#### Exercise input

────────

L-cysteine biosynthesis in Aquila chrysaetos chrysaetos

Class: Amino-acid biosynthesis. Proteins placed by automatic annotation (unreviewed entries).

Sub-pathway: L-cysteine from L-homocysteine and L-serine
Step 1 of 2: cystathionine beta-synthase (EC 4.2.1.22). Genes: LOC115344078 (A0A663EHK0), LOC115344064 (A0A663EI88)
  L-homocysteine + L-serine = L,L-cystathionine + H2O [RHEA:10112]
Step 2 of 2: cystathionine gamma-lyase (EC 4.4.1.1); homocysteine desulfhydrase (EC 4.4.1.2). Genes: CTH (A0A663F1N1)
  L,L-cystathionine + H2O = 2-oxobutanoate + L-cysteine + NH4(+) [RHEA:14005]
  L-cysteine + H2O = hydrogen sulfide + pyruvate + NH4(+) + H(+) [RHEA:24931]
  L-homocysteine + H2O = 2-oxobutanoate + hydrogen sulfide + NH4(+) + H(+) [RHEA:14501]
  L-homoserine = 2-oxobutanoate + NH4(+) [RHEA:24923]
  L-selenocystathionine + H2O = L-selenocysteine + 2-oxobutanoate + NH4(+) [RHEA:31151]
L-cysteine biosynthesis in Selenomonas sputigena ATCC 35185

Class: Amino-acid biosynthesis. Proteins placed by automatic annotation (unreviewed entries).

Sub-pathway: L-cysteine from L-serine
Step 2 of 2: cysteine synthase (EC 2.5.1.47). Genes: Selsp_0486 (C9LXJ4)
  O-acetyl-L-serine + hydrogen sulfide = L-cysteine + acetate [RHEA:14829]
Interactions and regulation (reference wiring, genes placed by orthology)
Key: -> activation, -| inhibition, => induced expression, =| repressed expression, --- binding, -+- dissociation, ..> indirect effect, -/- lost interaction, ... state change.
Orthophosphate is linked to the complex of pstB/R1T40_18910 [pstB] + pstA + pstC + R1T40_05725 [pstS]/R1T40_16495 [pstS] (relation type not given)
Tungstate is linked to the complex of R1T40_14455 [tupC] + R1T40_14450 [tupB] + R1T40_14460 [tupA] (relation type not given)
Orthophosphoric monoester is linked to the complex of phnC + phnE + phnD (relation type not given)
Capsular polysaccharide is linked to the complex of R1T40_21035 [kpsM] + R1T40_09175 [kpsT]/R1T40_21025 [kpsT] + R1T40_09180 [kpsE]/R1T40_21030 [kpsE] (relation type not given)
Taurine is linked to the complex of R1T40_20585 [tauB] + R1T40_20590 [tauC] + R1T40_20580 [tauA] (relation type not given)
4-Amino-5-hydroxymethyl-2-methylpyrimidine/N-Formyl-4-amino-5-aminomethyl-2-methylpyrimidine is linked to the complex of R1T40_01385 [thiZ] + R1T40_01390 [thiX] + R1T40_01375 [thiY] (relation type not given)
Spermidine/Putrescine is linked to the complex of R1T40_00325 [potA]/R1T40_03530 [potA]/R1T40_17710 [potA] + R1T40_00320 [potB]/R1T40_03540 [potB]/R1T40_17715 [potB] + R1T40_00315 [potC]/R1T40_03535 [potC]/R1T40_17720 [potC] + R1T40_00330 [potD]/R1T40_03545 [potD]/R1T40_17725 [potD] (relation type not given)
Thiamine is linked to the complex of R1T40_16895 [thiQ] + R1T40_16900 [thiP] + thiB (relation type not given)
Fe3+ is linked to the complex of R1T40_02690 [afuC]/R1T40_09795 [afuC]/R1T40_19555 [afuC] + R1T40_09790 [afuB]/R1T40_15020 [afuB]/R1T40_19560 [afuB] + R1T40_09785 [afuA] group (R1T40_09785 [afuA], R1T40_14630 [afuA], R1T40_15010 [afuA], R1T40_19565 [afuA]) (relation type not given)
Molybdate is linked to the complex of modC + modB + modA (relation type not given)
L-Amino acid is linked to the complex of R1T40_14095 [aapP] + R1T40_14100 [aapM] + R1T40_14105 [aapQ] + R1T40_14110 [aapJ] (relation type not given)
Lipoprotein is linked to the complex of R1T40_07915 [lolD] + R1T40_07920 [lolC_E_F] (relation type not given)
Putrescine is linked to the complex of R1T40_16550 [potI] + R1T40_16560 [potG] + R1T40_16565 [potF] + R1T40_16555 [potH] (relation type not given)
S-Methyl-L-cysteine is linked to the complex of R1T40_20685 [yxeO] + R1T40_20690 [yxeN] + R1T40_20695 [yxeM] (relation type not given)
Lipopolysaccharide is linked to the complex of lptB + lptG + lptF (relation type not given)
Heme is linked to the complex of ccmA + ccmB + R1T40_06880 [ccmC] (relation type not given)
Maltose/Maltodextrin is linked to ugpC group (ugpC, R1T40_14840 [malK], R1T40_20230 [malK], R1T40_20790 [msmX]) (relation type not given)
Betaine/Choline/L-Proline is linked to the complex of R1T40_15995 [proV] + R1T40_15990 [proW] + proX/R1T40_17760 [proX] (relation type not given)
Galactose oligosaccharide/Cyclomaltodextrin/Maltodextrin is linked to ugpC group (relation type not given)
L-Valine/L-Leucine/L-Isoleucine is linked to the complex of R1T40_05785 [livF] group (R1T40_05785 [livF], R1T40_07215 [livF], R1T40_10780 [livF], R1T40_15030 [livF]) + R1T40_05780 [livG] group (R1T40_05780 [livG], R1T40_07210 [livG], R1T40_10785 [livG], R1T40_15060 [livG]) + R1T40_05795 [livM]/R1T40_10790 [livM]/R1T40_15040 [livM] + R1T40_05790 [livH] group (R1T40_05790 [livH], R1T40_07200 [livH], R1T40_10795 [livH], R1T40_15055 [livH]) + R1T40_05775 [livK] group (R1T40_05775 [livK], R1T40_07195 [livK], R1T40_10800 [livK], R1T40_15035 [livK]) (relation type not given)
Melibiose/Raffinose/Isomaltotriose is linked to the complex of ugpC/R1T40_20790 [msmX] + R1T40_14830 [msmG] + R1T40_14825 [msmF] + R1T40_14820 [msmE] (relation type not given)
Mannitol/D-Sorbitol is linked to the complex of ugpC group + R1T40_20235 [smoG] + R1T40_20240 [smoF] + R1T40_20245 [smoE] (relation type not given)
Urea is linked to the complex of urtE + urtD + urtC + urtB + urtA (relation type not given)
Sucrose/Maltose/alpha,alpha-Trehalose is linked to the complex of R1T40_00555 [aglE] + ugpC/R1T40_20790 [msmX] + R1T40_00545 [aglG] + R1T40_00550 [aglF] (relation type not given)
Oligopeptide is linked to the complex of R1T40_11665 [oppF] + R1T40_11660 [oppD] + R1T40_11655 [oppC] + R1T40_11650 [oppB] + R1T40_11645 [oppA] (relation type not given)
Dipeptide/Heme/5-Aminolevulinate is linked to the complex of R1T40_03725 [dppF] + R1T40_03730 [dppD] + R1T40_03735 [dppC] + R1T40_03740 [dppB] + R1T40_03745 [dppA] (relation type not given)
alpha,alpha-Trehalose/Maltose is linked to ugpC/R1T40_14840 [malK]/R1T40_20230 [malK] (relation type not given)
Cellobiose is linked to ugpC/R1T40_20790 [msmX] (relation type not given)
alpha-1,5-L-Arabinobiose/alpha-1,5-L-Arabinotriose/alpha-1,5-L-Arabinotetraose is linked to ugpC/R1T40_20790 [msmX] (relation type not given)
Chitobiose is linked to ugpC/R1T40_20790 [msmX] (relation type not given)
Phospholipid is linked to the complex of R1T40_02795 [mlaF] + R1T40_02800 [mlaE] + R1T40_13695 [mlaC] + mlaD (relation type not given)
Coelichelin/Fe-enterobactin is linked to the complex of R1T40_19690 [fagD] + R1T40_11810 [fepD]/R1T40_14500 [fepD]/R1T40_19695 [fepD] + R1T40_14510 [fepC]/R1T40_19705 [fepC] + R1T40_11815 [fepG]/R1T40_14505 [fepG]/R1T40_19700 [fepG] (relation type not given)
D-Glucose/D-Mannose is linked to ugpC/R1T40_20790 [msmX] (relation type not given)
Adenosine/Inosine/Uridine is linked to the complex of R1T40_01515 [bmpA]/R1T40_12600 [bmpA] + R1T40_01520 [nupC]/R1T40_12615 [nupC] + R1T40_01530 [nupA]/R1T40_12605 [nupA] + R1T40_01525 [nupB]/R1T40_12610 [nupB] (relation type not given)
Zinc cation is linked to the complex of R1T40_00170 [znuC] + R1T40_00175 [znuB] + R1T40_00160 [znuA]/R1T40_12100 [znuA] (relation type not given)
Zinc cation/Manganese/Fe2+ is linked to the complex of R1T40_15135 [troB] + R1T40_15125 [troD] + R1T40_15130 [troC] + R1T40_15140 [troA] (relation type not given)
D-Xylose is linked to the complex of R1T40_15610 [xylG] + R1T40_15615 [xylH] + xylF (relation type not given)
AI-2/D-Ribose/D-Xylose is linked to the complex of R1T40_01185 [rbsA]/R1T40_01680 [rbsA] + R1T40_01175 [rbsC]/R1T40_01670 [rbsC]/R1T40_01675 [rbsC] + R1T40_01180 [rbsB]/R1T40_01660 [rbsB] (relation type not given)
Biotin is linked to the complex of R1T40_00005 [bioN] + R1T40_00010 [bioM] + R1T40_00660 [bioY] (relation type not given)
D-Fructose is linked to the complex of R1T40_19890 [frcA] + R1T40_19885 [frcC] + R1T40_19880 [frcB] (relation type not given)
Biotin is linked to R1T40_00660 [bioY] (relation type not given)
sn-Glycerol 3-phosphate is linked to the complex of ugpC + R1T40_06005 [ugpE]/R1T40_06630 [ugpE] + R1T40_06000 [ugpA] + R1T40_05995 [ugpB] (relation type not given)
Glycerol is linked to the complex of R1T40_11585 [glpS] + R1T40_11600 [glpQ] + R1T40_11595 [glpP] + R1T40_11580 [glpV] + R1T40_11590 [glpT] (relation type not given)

────────

#### Work instruction
Extract from the records above the lines from the one containing "L-homocysteine + L-serine" to the one containing "Sub-pathway: L-cysteine from L-serine", both lines included, exactly as they appear and with nothing else.

#### Task response
  L-homocysteine + L-serine = L,L-cystathionine + H2O [RHEA:10112]
Step 2 of 2: cystathionine gamma-lyase (EC 4.4.1.1); homocysteine desulfhydrase (EC 4.4.1.2). Genes: CTH (A0A663F1N1)
  L,L-cystathionine + H2O = 2-oxobutanoate + L-cysteine + NH4(+) [RHEA:14005]
  L-cysteine + H2O = hydrogen sulfide + pyruvate + NH4(+) + H(+) [RHEA:24931]
  L-homocysteine + H2O = 2-oxobutanoate + hydrogen sulfide + NH4(+) + H(+) [RHEA:14501]
  L-homoserine = 2-oxobutanoate + NH4(+) [RHEA:24923]
  L-selenocystathionine + H2O = L-selenocysteine + 2-oxobutanoate + NH4(+) [RHEA:31151]
L-cysteine biosynthesis in Selenomonas sputigena ATCC 35185

Class: Amino-acid biosynthesis. Proteins placed by automatic annotation (unreviewed entries).

Sub-pathway: L-cysteine from L-serine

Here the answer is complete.